The field of space medicine arose from aerospace medicine in the mid 20th century. Owing the heritages of space and medicine, we will want to look back in history to find how these two disciplines came together. Along the way we will talk about case studies, which punctuate each week of the course, look at the role of flight medicine, before turning to the environment of space. Space is an inhospitable place, but venturing beyond Earth is not hopeless. Already some organisms have overcome problems posed by lack of air, freezing temperatures, and radiation. Space medicine is all about meeting these challenges and preventing problems before they occur in our final frontier.

A commonly understood fact is that breathing is difficult at high elevations because of the thin air. However, the meanings behind “hard to breathe” and “thin air” are often hidden or under-appreciated. Informed by a hot balloon incident from the 1800s, we will ask why oxygen is so important for the human body and appreciate how our hearts, lungs, and blood is essential for sustaining life. Then we will look at what happens when these processes break down including medical signs and symptoms to answer what happened hundreds of years ago. Finally, we will look at countermeasures and ways that humans overcome the threat of hypoxia in aerospace and space travel.

Scuba divers know that the end of the dive can be the most dangerous because bubbles can form causing terrible damage. Decompression Sickness was first understood in French coal miners but plays a crucial role in aerospace applications. The space environment involves moving between pressure gradients which brings these risks front and center. The other concern with different pressure gradients is hyperoxia where too much oxygen can also cause trouble. The artificial atmospheres onboard the International Space Station and in space suits must be tightly controlled to avoid these issues.

Aircraft causalities almost always end with a crash.

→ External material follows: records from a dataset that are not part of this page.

Organism: Homo sapiens
Source: Harmonizome dataset LINCS L1000 CMAP Signatures of Differentially Expressed Genes for Small Molecules
Set type: small molecule perturbation
Association: gene-small molecule associations by differential expression of gene following small molecule perturbation
Measurement: gene expression by L1000 assay

Increased expression (188):
JUN, CYP4B1, UCP2, AOPEP, ADIRF, MYLK, MUC1, SERINC5, FKBP1B, TP63, SCGB2A1, CCN3, MAN1A1, LPAR6, IDH1, MECOM, C1S, TM7SF2, LMOD1, CRABP2, IRF9, H2BC5, TNFSF10, NUPR1, HLA-DQA1,
FGFR2, GSDMB, SULF1, TMEM35A, NEU1, SH3BGRL, SCNN1A, DDR1, PDGFD, SOD2, PIK3R1, ASS1, MDK, DKK3, GSTA4, PTN, IFI6, TPP1, WFDC1, PIP5K1B, MN1, OSR2, LIMK2, AQP1, NMU,
RETREG1, TFAP2A, MEF2C, ST6GALNAC2, ATP1A2, SLC6A8, GSTA1, GSN, C3, AHNAK2, F11R, OLFM4, HLA-DRB1, ATF3, GBP2, DECR1, RASSF2, NFIL3, PDCD4, CAPN1, QPRT, SLC35E3, SCD, EFNA1, MAGED2,
EFS, YPEL5, ACKR3, C1RL, C1R, ITM2B, HMGCR, SCGB1D2, PYCARD, PIR, NEFH, PPIC, SPATA20, TOX3, ID2, VTCN1, BTG2, COL11A1, SERPINF1, DHRS3, PGAP3, CFLAR, SMARCD3, HLA-DPA1, GPNMB,
DNAJB2, PRUNE2, CCPG1, NFKBIA, COL9A2, BEX4, FOSL2, POLD4, PTGS1, PRAME, MXRA5, LAMP2, DCN, BBS1, CD74, ORAI3, FXYD3, RARRES2, HLA-E, CFD, GPM6B, GJA1, SOX2, PRKAR2B, ATP1B1,
TUBB2B, TSPAN31, FEZ1, IFITM1, SPINT1, RGCC, DDX17, ERBB4, ROGDI, PEG3, PROM1, MAF, JUP, OPLAH, WFDC2, TP53I3, BST2, CTSA, 1060P11.3, SULT1A1, CFB, HCFC1R1, SPTSSA, MTSS1, H2AC6,
TMT1A, MTMR11, H1-2, NDUFB5, CES2, MVP, VAV3, ISYNA1, GPRC5B, HILPDA, TRIM22, HOOK2, TRIM2, SSPN, RBP1, GMPR, BCAM, FTH1, PBXIP1, HLA-DRA, MATN2, CRYAB, SPON2, EPHX1, PLAAT4,
CLCA4, RGS1, FGFR3, SCRG1, CEP70, TPPP3, OPTN, IGFBP5, ANXA4, SYNPO, DGLUCY, CPB1, RABGAP1L

Decreased expression (168):
TACC3 CXCL1 MALL MAD2L1 RAD51C TMPO SRSF7 CDC45 GUCY1A1 SMC4 CST1 AMD1 ANXA3 STX1A SLC43A3 KIF15 BRCA1 ETV5 APOBEC3B SHCBP1 KIF11 CCNA2 FEN1 MLLT11 ODC1
SRSF3 PCLAF FABP5 GINS2 GAL ETV4 FANCI MCM10 LRRFIP1 ETV1 TM4SF1 NCAPG2 CENPA ENC1 NEIL3 CD24 DKK1 TPX2 CSE1L DUSP4 STK17A CENPU H2AZ1 PHLDA2 BIRC5
MCM7 DTL CEMIP2 TGFBR2 SRSF2 RRS1 CIT NETO2 PMAIP1 HMGB2 LMNB2 RFWD3 MYO10 TRA2B PBK ITGB5 RAD51 BUB1 CEP55 YKT6 TTK TYMS CDCA4 MCM3 MYBL1
MELK SPTAN1 EPHA2 NFIB HJURP ASPM GDF15 DBF4 ASF1B RRM2 SRM RFC3 LIG1 MCM5 PDLIM5 PNP AURKB ECT2 CDC25A TOP2A RFC2 CHORDC1 CDC20 PHLDA1 KIF23
PFKP LIF SPRY2 EIF4E UBE2S CENPE GTSE1 ANP32E SLC20A1 MTHFD2 TLR4 CDCA3 CENPN ATAD2 YRDC EZH2 SPATS2L CDK1 FCN1 VRK1 DCBLD2 TRIP13 PRC1 ZWINT PAICS
SPC25 ENO1 RACGAP1 SFN KIF14 NCAPG KRT18 NET1 CKS2 FOSL1 SFRP1 DUSP6 GTPBP4 IER3 DLGAP5 SPRY4 COL4A2 EIF4EBP1 TNFRSF12A HMGA2 HMGA1 UPP1 CCND1 UAP1 BOP1
HES1 MKI67 CSGALNACT1 IGFBP3 MCM4 CKS1B IGF2BP3 EFHD2 HSPA8 POLR1G GSPT1 UBE2C CDC6 EXO1 MYBL2 TCL1A AURKA GPRC5A

Gene list: BRD-K37687095_AZD-8330_A375_24_h_10_um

Crashes are a form of acceleration where a moving plane comes to a rapid stop causing massive trauma for the pilot and passenger. Acceleration from high speed turns, maneuvers, and lift-off can contribute to pilots passing out and losing control of their craft. We fight against these G-Forces with blood pressure in the hopes of avoiding these Losses of Consciousness and Trauma.

Once we leave Earth, we lose so many of the protections that keep us safe. With the strong presence of Earth's gravity, our eyesight begins to fade, our bones start to crumble, and our muscles will atrophy. The atmosphere and magnetosphere shield us from solar radiation and we leave behind most of our social connections on board a spaceship. To survive a journey to Mars, Space Doctors will need to be in constant communication with astronauts and plan the mission knowing these risks. The journey may be perilous but we can engineer solutions to persevere and overcome.

Should astronauts prevent all of the issues needed for a trip to the Red Planet, there will be new health concerns to live on Mars. This week is especially theoretical as we look into engineering and medical designs to survive in an incredibly limited environment. Scarce resources also pose ethical concerns as some equipment may need to be left behind at the start of a mission and a Martian parasite could risk the extinction of the human race. However, like every issue throughout this course, once we've identified an issue, we can overcome it! We leave you, asking, "Do you have what it takes to be an astronaut?"